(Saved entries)

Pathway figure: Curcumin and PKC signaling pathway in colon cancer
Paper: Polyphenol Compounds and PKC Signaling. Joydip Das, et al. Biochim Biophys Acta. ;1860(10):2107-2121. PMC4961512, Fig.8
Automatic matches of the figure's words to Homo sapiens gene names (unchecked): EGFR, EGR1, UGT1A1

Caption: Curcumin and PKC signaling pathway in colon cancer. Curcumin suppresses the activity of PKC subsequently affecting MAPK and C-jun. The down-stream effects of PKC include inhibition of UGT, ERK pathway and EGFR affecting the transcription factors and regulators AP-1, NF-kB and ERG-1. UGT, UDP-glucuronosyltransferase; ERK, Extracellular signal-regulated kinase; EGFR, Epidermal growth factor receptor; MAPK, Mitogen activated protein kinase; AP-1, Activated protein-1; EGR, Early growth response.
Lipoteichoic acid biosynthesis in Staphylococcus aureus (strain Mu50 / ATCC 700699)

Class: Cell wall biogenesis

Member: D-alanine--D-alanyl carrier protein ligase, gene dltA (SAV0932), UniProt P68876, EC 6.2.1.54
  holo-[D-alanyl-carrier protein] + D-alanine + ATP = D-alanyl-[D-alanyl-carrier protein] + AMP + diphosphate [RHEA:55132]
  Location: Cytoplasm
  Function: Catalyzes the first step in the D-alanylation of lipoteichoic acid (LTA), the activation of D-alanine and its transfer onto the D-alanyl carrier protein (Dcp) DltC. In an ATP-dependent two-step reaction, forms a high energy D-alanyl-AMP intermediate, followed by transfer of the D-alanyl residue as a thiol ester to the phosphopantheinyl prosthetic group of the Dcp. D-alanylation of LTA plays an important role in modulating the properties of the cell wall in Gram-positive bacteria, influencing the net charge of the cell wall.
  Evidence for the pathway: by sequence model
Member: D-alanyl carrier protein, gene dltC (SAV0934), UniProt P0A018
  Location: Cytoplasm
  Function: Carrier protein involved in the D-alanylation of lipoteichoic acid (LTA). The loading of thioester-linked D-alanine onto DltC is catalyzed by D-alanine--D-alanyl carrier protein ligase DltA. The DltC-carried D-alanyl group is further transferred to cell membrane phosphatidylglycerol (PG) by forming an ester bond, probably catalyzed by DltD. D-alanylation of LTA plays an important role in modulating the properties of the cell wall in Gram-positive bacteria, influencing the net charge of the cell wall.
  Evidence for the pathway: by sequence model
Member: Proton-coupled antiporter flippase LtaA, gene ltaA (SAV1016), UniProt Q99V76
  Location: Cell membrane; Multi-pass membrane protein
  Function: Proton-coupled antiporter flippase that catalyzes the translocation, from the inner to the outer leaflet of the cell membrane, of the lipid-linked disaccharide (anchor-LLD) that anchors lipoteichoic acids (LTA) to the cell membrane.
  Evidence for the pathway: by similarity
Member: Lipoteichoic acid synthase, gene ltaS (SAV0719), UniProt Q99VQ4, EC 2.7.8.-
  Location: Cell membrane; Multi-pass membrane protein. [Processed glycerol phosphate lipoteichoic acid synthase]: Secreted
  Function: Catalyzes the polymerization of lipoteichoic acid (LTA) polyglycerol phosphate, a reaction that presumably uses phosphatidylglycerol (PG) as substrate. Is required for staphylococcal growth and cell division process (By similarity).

## Work to be completed
Copy each line above that has the word "properties".

## Your response
  Function: Catalyzes the first step in the D-alanylation of lipoteichoic acid (LTA), the activation of D-alanine and its transfer onto the D-alanyl carrier protein (Dcp) DltC. In an ATP-dependent two-step reaction, forms a high energy D-alanyl-AMP intermediate, followed by transfer of the D-alanyl residue as a thiol ester to the phosphopantheinyl prosthetic group of the Dcp. D-alanylation of LTA plays an important role in modulating the properties of the cell wall in Gram-positive bacteria, influencing the net charge of the cell wall.
  Function: Carrier protein involved in the D-alanylation of lipoteichoic acid (LTA). The loading of thioester-linked D-alanine onto DltC is catalyzed by D-alanine--D-alanyl carrier protein ligase DltA. The DltC-carried D-alanyl group is further transferred to cell membrane phosphatidylglycerol (PG) by forming an ester bond, probably catalyzed by DltD. D-alanylation of LTA plays an important role in modulating the properties of the cell wall in Gram-positive bacteria, influencing the net charge of the cell wall.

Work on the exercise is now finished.